How is the manipulation determined? Hypotheses about the origins of the disease determine what is manipulated and how. Choice of measures are determined on the basis of behavioral abnormalities which are believed to be the core features of a psychiatric problem. This has proved particularly successful in the development of antipsychotics. Aversive stimuli and stress are very helpful in testing antidepressants and anxiolytic drugs. It is also possible to produce lesions in the brains of mice or subject them to genetic manipulation and social isolation.

Cognitive neuroscience has become increasingly important in singling out neural circuits which mediate components of complex behaviors. Animal models can be particularly helpful in this case.
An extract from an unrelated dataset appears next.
Column: 41467_2023_43495_MOESM8_ESM.xlsx-mock-treated_cells-gene_name
Caption: Since RBM4 depletion amended the defect of CDKN1A splicing in VP1**6**  Supplementary Data 6
Genes (1444): AARS1, ABCA13, ABCA2, ABCC2, ABCC3, ABHD12, ABHD14A, ABL1, ABL2, ACADM, ACADVL, ACAP3, ACBD6, ACIN1, ACLY, ACSF3, ACSL5, ACTB, ACTG1, ACTN4, ACTR2, ADAM19, ADAM9, ADGRA3, ADGRL1, AFMID, AGAP1, AGAP4, AGO2, AGO3, AGRN, AHNAK, AIMP2, AKAP12, AKAP13, AKR7A2, AKT1, AKT2, ALG9, AMD1, ANAPC7, ANKHD1, ANKRD10, ANKRD11, ANKRD13D, ANKRD28, ANKS1B, ANKS3, ANO9, ANXA1, ANXA11, ANXA2, AP1B1, AP1G1, AP1S1, AP1S3, AP3D1, AP4S1, APLP2, APP, AREG, ARF1, ARF5, ARFRP1, ARGLU1, ARHGAP12, ARHGAP18, ARHGAP24, ARHGAP29, ARHGAP31, ARHGEF1, ARHGEF12, ARHGEF4, ARID1A, ARID2, ARID4B, ARIH1, ARIH2, ARMCX5-GPRASP2, ARMH1, ARMH3, ARNT, ARPC4-TTLL3, ARRDC1, ASAP1, ASB3, ASH1L, ASPH, ASPSCR1, ASS1, ASXL1, ASXL3, ATAD2, ATAD3A, ATAD3B, ATG12, ATG16L1, ATG4B, ATL2, ATM, ATN1, ATP1B3, ATP2B4, ATP5F1B, ATP6V0E1, ATR, ATRX, ATXN10, ATXN2, ATXN2L, AUP1, AURKB, AZIN1, B4GALT5, BAIAP2, BAIAP2L1, BAZ1B, BAZ2A, BCAM, BCAN, BCAR1, BCL2L2-PABPN1, BCOR, BCR, BICD1, BLTP2, BMP4, BMPR1A, BPTF, BRD4, BRD9, BSG, BTRC, C11orf58, C12orf57, C19orf18, C1orf56, C21orf58, C2orf42, C6orf62, CA8, CABIN1, CACNA1H, CAD, CALM3, CAMK2D, CAMSAP2, CAND2, CAPN15, CAPN2, CAPNS1, CAPRIN1, CAPRIN2, CARD11, CARS1, CARS2, CASP8AP2, CBARP, CBLC, CBR4, CBX3, CBX5, CCAR1, CCDC124, CCDC14, CCDC171, CCDC200, CCDC32, CCDC47, CCDC57, CCDC85C, CCDC91, CCNB1IP1, CCND1, CCND3, CCNL1, CCNL2, CCT5, CCT6A, CD151, CD44, CD46, CD81, CDC27, CDC42BPG, CDCA7L, CDCP1, CDH1, CDK10, CDK12, CDK6, CDKN2A, CDRT4, CELF1, CENPF, CEP170B, CEP295, CEP63, CEP72, CEP85, CEP95, CFL1, CHAD, CHAF1A, CHD3, CHD8, CHEK2, CHKA, CHP1, CHRNA1, CIBAR1, CIDEB, CIRBP, CKAP5, CKB, CLASP1, CLASRP, CLCN3, CLIP2, CLMB, CLNS1A, CLSTN1, CLUH, CMBL, CMIP, CMTM7, CMTM8, CNN2, CNOT1, CNOT6, CNPPD1, COL22A1, COLEC12, COMT, COP1, COPB2, COPE, COPG1, COPS7B, COTL1, COX7A1, COX7C, COXFA4, CPNE7, CPOX, CPSF1, CPSF6, CPT1B, CRACD, CREBBP, CRLF3, CRYBG1, CS, CSE1L, CSKMT, CSNK1E, CSNK1G2, CSNK2A1, CSNK2B, CTBP1, CTBP2, CTC1, CTDSPL2, CTNNA1, CTNNB1, CTNND1, CTR9, CTSB, CTSZ, CTTN, CUX1, CWF19L1, CYB561, CYB5B, CYBA, CYCS, CYRIB, CYTH1, CYTH2, D2HGDH, DAG1, DAGLB, DALRD3, DAZAP1, DCAF5, DCBLD2, DCUN1D1, DCUN1D2, DDHD1, DDIT4, DDX11, DDX17, DDX21, DDX39B, DDX42, DDX5, DDX55, DEF8, DENND4A, DENND4B, DGAT1, DGLUCY, DHFR, DHTKD1, DHX15, DHX30, DHX34, DHX8, DHX9, DIP2A, DIP2C, DIPK1A, DISP2, DKC1, DLG2, DLGAP1, DMPK, DNAH14, DNAJC11, DNAJC5, DNASE1, DNM2, DNMT1, DOC2A, DOCK1, DOT1L, DPCD, DPH7, DPP9, DPY19L1, DPY19L4, DRC4, DRC9, DST, DTYMK, DUS1L, DUSP5, DUSP6, DVL1, DYNC1H1, DYNC1LI2, DYNLL2, DYNLT1, DYRK1A, E2F3, E4F1, ECT2, EDA, EEF1A1, EEF1A2, EEF1B2, EEF1D, EEF2, EFCAB8, EFNA4, EGF, EGR1, EGR3, EHBP1, EHBP1L1, EIF2S3, EIF3A, EIF3B, EIF3E, EIF3G, EIF3K, EIF3M, EIF4A2, EIF4B, EIF4G1, EIF4G2, EIF4G3, EIF4H, EIF5, EIF5A, ELF3, ELOVL5, ELP2, EMC10, EMC4, EME2, EML3, ENGASE, ENO1, ENO4, ENTPD6, EP400, EPB41L4A, EPHB1, EPN1, EPS15, EPS8L2, ERC1, ERCC3, EREG, ERRFI1, ERVMER34-1, ESCO1, ESPN, ESR2, ETNK1, ETV5, EVPL, EWSR1, EXO1, EXOC3, EXOC7, EXOSC2, EXTL3, EZH2, EZR, FAAP20, FAM234B, FAM3C, FANCA, FARP1, FARSB, FASN, FASTKD4, FAT1, FBXL18, FBXL6, FBXO41, FBXO42, FEZF2, FIG4, FKBP10, FKBP8, FKRP, FLII, FLNA, FLNB, FLRT1, FLVCR2, FLYWCH1, FNBP4, FOXC1, FOXF2, FOXH1, FOXK1, FOXK2, FRA10AC1, FRMD5, FRMD6, FSCN1, FTH1, FTL, FUS, FZD3, FZD6, G3BP1, GAA, GABBR1, GALK1, GALNT5, GANAB, GAPDH, GAS6, GATAD2A, GATAD2B, GATD1, GBF1, GCC1, GCN1, GCNT1, GDI2, GIGYF1, GIT1, GLG1, GLRX, GLS, GLUL, GNAI1, GNAS, GNG7, GNL3, GNL3L, GNPTG, GOLGA1, GOLGA4, GPC1, GPRC5A, GPS2, GPT2, GRB2, GREB1, GRIN2D, GRINA, GRM5, GSE1, GSG1L, GSPT1, GSR, GSS, GSTO2, GSTP1, GTF2A1, GTF3C2, GTF3C5, GTPBP2, GTPBP3, H1-0, H1-10, H2AC11, H2BC12, H3-3B, H4C3, HACL2, HAPLN1, HAPSTR1, HAS3, HAUS6, HBG2, HCN1, HDAC1, HDLBP, HECTD4, HELLS, HES7, HFM1, HHAT, HINT3, HJV, HM13, HMGA1, HMGA2, HMGB1, HMGB2, HMGB3, HMGN1, HNRNPA2B1, HNRNPAB, HNRNPC, HNRNPD, HNRNPF, HNRNPH1, HNRNPH3, HNRNPK, HNRNPM, HNRNPR, HNRNPU, HNRNPUL1, HOOK2, HORMAD1, HP1BP3, HPCAL1, HPRT1, HS3ST1, HS3ST4, HS6ST2, HSP90AA1, HSP90AB1, HSP90B1, HSPA12A, HSPA4, HSPA5, HSPA8, HSPA9, HSPD1, HTATSF1, HTT, HUWE1, IARS1, IGF2BP2, IGF2BP3, IL1RAPL1, ILF3, ILRUN, IMPDH2, INO80, INO80E, INPPL1, INTS1, INTS11, INTS4, INTS8, IP6K2, IPO7, IPO9, IRF2BPL, IRS1, ISYNA1, ITCH, ITGA3, ITGB1, ITGB4, ITM2B, ITPR3, ITPRID2, JAM2, JARID2, JHY, JPH3, JPT1, KANSL2, KANSL3, KAT7, KCMF1, KCTD2, KDM4B, KDM6B, KHDC4, KHDRBS1, KHSRP, KIAA0232, KIF18B, KIF1B, KIF1C, KIF24, KIF3B, KIF9, KIFC2, KITLG, KLC1, KLHDC4, KMT2B, KMT2C, KMT2D, KNOP1, KNTC1, KPNA1, KPNA2, KPNA4, KPNB1, KRT19, KRT8, KSR2, LAMA5, LARP1, LARP4, LARS1, LASP1, LBHD1, LDB1, LDHA, LDOC1, LGALS1, LGMN, LLGL2, LMNB1, LMNB2, LMTK1, LONP1, LOXHD1, LPCAT1, LRP12, LRPPRC, LRRC24, LRRC75A, LRRFIP1, LRRN2, LSM8, LTA4H, LTB4R, LTBP3, LTBP4, LUC7L3, MAGED2, MAGI1, MAGT1, MAP1LC3B, MAP2K2, MAP4, MAP7, MAPK1, MAPK12, MAPK1IP1L, MAPK8, MAPK8IP3, MAPKBP1, MAT2A, MATR3, MAVS, MAZ, MBD2, MBD3, MBD6, MBNL1, MCL1, MCM3, MCM4, MDH2, MDM2, MDM4, MDN1, MED12L, MED13, MED13L, MEGF6, MELK, MELTF, MEMO1, MET, METAP2, METTL2B, MGRN1, MIB2, MICALL2, MICU2, MIDN, MKI67, MKNK2, MLEC, MLPH, MLXIP, MLXIPL, MMP19, MMRN2, MOSMO, MPI, MRNIP, MROH1, MRPL3, MSI2, MTA1, MTAP, MTHFD1, MTHFD2, MTMR12, MTOR, MTSS2, MYC, MYH9, MYO18A, MYOF, MYRF, MYT1L, N4BP2L2, NAA38, NACC1, NACC2, NADSYN1, NAP1L1, NARF, NASP, NBEAL2, NCAPD2, NCLN, NCOR1, NCOR2, NDUFA13, NDUFAF3, NDUFV1, NEDD8-MDP1, NELL1, NEMF, NF1, NF2, NFAT5, NFE2L2, NFIC, NFKB2, NFYB, NHERF1, NHLRC2, NHSL1, NIBAN2, NISCH, NKIRAS1, NKRF, NOC2L, NOL11, NOL9, NONO, NOP53, NOP56, NOP58, NOTCH1, NPIPB4, NPLOC4, NPM1, NQO1, NR2C2, NSD1, NSD2, NSMF, NSRP1, NSUN5, NT5C2, NTMT1, NTSR1, NUCKS1, NUCLEOLIN, NUDT13, NUFIP2, NUP153, NUP188, NUP210, NUP58, NUP85, NUP98, NXN, OAZ1, ODC1, OGA, OGFR, OGT, OMG, ONECUT3, OPLAH, OR51B6, OR51I2, OR51M1, OR51Q1, OR52D1, OSBPL1A, OSTC, OTUD5, OXR1, P4HB, PABPC1, PABPC1L, PABPC4, PACS2, PAFAH1B1, PAFAH1B2, PAIP2, PALLD, PAPOLA, PARD6B, PARP10, PARP16, PATJ, PAWR, PAX8, PAXBP1, PBLD, PCBP2, PCBP4, PCDH7, PCED1A, PCGF3, PCM1, PCNT, PDCD11, PDE10A, PDE11A, PDP1, PELI2, PES1, PFKL, PFKM, PFKP, PGAP1, PHACTR1, PHACTR4, PHB2, PHC2, PHLDB2, PHYKPL, PI4KA, PIEZO1, PIGL, PIGX, PIM3, PIN4, PIP5K1A, PKD1, PKM, PKMYT1, PKN2, PKN3, PLCE1, PLCH1, PLD3, PLEC, PLEKHA7, PLEKHG5, PLEKHJ1, PLEKHM2, PLPP2, PLXNA1, PLXNA3, PLXNB2, PMEL, PMM2, PNCK, PNISR, PNN, POGZ, POLA1, POLE, POLG2, POLR1A, POLR2A, POLR2E, POLR2L, POLR3E, POLRMT, POM121L2, PPAN-P2RY11, PPARD, PPEF2, PPIA, PPP1R8, PPP3CA, PPP4R2, PPP6R2, PPP6R3, PPRC1, PRDX1, PRKACA, PRKAR1A, PRKD2, PRKDC, PRMT1, PRPF38B, PRPF4, PRPF40A, PRPF8, PRR13, PRR5-ARHGAP8, PRRC2B, PSAP, PSAT1, PSD3, PSIP1, PSMD4, PSME3IP1, PSME4, PSMG4, PSPC1, PTBP1, PTBP3, PTCD1, PTCD3, PTCH2, PTGES3, PTK2, PTMA, PTMS, PTOV1, PTP4A1, PTPN12, PTPRF, PTPRS, PTRH2, PUM1, PUM3, PUS1, PVR, PXN, PYCR1, PYGB, PYGL, R3HCC1L, RAB10, RAB11A, RAB1B, RAB26, RAB6A, RABGGTB, RABL6, RACGAP1, RACK1, RAD23A, RAD23B, RAD51B, RAD9A, RAI14, RANBP1, RANGAP1, RAP1GAP2, RASGEF1C, RASSF3, RBBP6, RBBP7, RBCK1, RBM12B, RBM26, RBM33, RBM39, RBM4, RBM42, RBM4B, RBM6, RBMX, RBPJ, RC3H2, RCC1, RCC2, RCOR1, RECQL4, REEP3, RELN, RERE, RESF1, REXO1, RGL3, RGPD5, RHBDL1, RHOA, RHOF, RHOT1, RHOT2, RHPN1, RIF1, RIPOR1, RNF10, RNF111, RNF138, RNF149, RNF207, RNF4, RO60, ROCK1, RPA1, RPL10, RPL10A, RPL12, RPL13, RPL13A, RPL14, RPL17-C18orf32, RPL18, RPL18A, RPL19, RPL21, RPL22, RPL23, RPL23A, RPL27, RPL27A, RPL28, RPL29, RPL3, RPL30, RPL31, RPL32, RPL35, RPL37, RPL37A, RPL38, RPL39, RPL4, RPL41, RPL5, RPL7, RPL7A, RPL8, RPL9, RPLP0, RPLP1, RPLP2, RPS11, RPS12, RPS13, RPS14, RPS15, RPS16, RPS17, RPS19, RPS2, RPS20, RPS24, RPS27, RPS29, RPS3, RPS3A, RPS4X, RPS6, RPS6KB2, RPS8, RPSA, RRAS2, RRBP1, RRP1, RSAD1, RTEL1, RTN4, RUVBL1, RXRA, S100A6, S100PBP, SAE1, SAT1, SBF1, SCAMP4, SCNN1A, SEC11A, SEC14L1, SEC22C, SEC24A, SEC31A, SEC61G, SELENOO, SENP3, SENP6, SEPTIN2, SEPTIN9, SERBP1, SERHL2, SET, SETD2, SETD5, SF1, SF3A2, SF3B1, SF3B3, SFPQ, SFT2D2, SGSM2, SGTA, SH2B1, SH3BP2, SH3D19, SH3TC2, SHCBP1L, SHROOM4, SHTN1, SIAE, SIGIRR, SIL1, SIRT7, SKI, SKP2, SLC16A3, SLC1A5, SLC20A1, SLC20A2, SLC25A29, SLC25A3, SLC25A37, SLC25A39, SLC25A43, SLC25A5, SLC26A6, SLC28A1, SLC2A4RG, SLC35B1, SLC37A3, SLC38A1, SLC38A10, SLC38A2, SLC39A6, SLC3A2, SLC4A2, SLC4A7, SLC52A2, SLC6A8, SLC75A1, SLC7A5, SLC7A6OS, SLC9A3, SLCO4A1, SLFNL1, SLK, SLX1A, SMAD3, SMARCA4, SMARCC1, SMARCD2, SMCHD1, SMG5, SMURF2, SNAPC4, SNRNP200, SNRNP70, SNRPA, SNTB2, SNX4, SNX5, SON, SOX4, SPATA20, SPATA21, SPATS2, SPCS3, SPG7, SPIDR, SPIN1, SPINT2, SPPL3, SPRY4, SPTAN1, SQSTM1, SRCAP, SREBF1, SREBF2, SRGAP2B, SRP9, SRPK1, SRPK2, SRRM2, SRRT, SRSF11, SRSF2, SRSF3, SRSF4, SRSF5, SRSF6, SS18L1, SSBP4, SSH1, SSU72, ST3GAL6, ST8SIA6, STAG2, STARD7, STAT4, STAT6, STIP1, STK11, STK25, STK3, STRN3, STX1A, SUGP2, SUMF2, SUN1, SUPT20H, SUPT5H, SUZ12, SYMPK, SYNCRIP, SYNE2, SYNGR2, TACC3, TAF1C, TAF1D, TAF4, TAF7, TAOK1, TAOK2, TASOR2, TATDN2, TBC1D8, TBC1D9B, TBCD, TBL1XR1, TCEA1, TCF25, TCF3, TCF7L2, TCIRG1, TCP1, TEAD1, TEAD2, TECR, TEKTIP1, TENT2, TERB2, TET2, TEX10, TEX22, TFCP2, TGFB1, TGFBR3, TGIF1, THOC1, THOP1, THRAP3, TIAL1, TIMM23B, TIMMDC1, TINAGL1, TIPIN, TKFC, TKT, TMBIM6, TMC5, TMC6, TMED1, TMED2, TMEM107, TMEM165, TMEM167A, TMEM181, TMEM198, TMEM258, TMEM259, TMEM41B, TMPO, TMPRSS15, TMSB10, TNFRSF10B, TNIK, TNPO2, TNRC18, TNRC6A, TOMM20, TONSL, TOP1, TOP2A, TP53, TPBG, TPCN2, TPD52L2, TPR, TPT1, TRA2A, TRA2B, TRABD, TRABD2A, TRAF3, TRAK1, TRAM1, TRAP1, TRAPPC9, TRIM11, TRIM25, TRIM66, TRIM72, TRIM8, TRIO, TRIOBP, TRIP6, TRMT11, TRNP1, TRPV1, TRRAP, TSC2, TSNAXIP1, TSPAN3, TSPAN4, TSR1, TTC3, TTI2, TUBA1B, TUBB4B, TUFM, TUG1, TXLNA, TXNL4A, TXNRD1, TYK2, U2AF2, UBA1, UBA52, UBAC2, UBALD1, UBAP1, UBAP2, UBAP2L, UBASH3B, UBE2G2, UBE2H, UBE2I, UBE2K, UBE2N, UBE2O, UBE2R2, UBE2S, UBE2V2, UBE3C, UBR4, UBR5, UBXN4, UCKL1, UGGT2, UNC45B, UQCC6, URB1, USP10, USP22, USP32, USP34, USP7, UTP23, UTP4, UTRN, VAC14, VCL, VEGFA, VHL, VKORC1L1, VMP1, VPS13A, VPS16, VPS9D1, VTI1A, WAC, WASF2, WDR1, WDR11, WDR33, WDR4, WDR43, WDR5, WDR83, WLS, WNT16, WWC2, WWP1, XPNPEP1, XPO1, XPO4, XPO5, XRCC3, XRCC6, XXYLT1, YAP1, YARS1, YDJC, YEATS2, YJU2, YTHDF2, YTHDF3, YWHAG, YWHAQ, YWHAZ, YY1AP1, ZACN, ZBED3, ZBTB10, ZBTB20, ZBTB48, ZC3H11A, ZC3H18, ZCCHC7, ZDHHC11, ZDHHC2, ZDHHC20, ZFAND1, ZFAND3, ZFHX3, ZFP36L1, ZFP90, ZFP91, ZFTRAF1, ZMIZ2, ZMYM2, ZNF121, ZNF146, ZNF195, ZNF276, ZNF354B, ZNF37A, ZNF500, ZNF518A, ZNF544, ZNF565, ZNF587, ZNF609, ZNF638, ZNF652, ZNF664, ZNF680, ZNF771, ZNF814, ZNF839, ZNF84, ZNRF1, ZSWIM6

Psychopharmacology, more and more, has begun to use human volunteers where measurement of behavioral responses can be used alongside brain imaging in order to correlate certain behaviors and thoughts patterns with the relevant brain activity. This helps to associate certain disorders with abnormalities in specific neurotransmitters and neural circuits as well as the genes relevant for maintaining these things.
The human behavioral paradigm has revolutionized drug discovery. Previously, new drugs were given to psychiatric patients and clinical trials were undertaken. Nowadays, they are given to normal, healthy subjects as they perform very specific tasks relevant to the psychiatric disorder being studied. New drugs are then moved into clinical trials in patients who actually have the relevant disorder. These studies, unfortunately, are very complicated and expensive. This is one of the reasons animal models prove valuable.